> **To do**:
From the entries below, copy out every line with "dehydrogenase" in it.

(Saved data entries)
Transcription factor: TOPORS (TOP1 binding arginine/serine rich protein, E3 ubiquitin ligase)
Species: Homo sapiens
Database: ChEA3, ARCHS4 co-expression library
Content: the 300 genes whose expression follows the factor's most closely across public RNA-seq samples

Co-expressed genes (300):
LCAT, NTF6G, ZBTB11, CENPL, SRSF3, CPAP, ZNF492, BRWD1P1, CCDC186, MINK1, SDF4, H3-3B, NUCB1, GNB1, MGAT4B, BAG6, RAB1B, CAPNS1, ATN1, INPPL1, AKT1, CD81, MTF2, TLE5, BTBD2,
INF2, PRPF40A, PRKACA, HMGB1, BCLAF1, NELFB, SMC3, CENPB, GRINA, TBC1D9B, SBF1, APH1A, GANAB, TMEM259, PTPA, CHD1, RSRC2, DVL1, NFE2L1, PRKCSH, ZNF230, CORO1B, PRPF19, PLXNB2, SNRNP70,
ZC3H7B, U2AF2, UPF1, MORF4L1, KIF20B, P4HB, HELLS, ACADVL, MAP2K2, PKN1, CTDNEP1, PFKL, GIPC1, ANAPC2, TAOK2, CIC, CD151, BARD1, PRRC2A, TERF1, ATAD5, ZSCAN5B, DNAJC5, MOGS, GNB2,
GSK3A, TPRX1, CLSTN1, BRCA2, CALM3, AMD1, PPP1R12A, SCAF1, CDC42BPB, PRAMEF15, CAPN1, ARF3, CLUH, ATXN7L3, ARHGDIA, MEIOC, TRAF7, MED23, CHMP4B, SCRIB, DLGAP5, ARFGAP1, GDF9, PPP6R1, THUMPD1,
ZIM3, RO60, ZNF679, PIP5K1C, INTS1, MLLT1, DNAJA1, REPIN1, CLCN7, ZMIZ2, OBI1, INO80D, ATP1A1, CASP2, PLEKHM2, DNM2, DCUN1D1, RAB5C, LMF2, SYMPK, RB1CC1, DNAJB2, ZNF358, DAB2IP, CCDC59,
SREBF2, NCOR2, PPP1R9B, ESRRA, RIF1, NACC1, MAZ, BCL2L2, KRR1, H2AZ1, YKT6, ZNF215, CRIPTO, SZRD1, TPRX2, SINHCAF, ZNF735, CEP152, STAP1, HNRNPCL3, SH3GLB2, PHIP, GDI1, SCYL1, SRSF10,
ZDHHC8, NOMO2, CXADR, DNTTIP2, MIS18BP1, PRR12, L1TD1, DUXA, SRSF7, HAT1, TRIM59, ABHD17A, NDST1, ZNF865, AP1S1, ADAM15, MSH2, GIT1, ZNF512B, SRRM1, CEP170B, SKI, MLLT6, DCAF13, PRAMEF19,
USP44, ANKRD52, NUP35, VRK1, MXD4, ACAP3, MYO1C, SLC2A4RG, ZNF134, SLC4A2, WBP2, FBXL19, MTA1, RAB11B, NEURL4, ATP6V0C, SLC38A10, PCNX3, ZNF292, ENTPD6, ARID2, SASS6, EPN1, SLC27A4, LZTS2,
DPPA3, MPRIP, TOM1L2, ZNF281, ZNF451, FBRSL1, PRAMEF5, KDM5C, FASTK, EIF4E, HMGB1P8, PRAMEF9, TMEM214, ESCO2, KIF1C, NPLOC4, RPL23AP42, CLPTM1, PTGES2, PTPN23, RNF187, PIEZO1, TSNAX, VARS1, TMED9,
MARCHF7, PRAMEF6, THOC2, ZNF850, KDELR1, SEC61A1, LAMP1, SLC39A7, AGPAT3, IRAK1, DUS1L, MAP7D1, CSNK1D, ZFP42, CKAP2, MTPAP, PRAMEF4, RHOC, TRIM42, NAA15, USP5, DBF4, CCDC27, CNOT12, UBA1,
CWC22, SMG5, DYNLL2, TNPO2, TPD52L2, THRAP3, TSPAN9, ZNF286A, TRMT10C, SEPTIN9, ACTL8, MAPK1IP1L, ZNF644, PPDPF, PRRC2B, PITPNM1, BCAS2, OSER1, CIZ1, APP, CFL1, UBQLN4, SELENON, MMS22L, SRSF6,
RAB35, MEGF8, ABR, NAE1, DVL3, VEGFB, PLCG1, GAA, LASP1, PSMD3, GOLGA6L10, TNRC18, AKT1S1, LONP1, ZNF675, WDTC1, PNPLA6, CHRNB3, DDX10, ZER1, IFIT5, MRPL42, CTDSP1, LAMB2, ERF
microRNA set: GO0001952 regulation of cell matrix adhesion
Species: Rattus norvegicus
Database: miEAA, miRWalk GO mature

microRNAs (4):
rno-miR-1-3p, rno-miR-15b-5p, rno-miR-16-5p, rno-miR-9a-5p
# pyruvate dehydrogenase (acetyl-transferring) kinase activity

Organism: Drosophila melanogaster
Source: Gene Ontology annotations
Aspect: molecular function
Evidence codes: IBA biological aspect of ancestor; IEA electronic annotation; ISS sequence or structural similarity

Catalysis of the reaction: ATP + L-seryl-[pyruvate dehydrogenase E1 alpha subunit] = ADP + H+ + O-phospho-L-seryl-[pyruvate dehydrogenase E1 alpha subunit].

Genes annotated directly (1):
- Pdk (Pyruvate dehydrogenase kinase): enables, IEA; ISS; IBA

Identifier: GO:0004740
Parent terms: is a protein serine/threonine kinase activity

> **Completed exercise**:
# pyruvate dehydrogenase (acetyl-transferring) kinase activity
Catalysis of the reaction: ATP + L-seryl-[pyruvate dehydrogenase E1 alpha subunit] = ADP + H+ + O-phospho-L-seryl-[pyruvate dehydrogenase E1 alpha subunit].
- Pdk (Pyruvate dehydrogenase kinase): enables, IEA; ISS; IBA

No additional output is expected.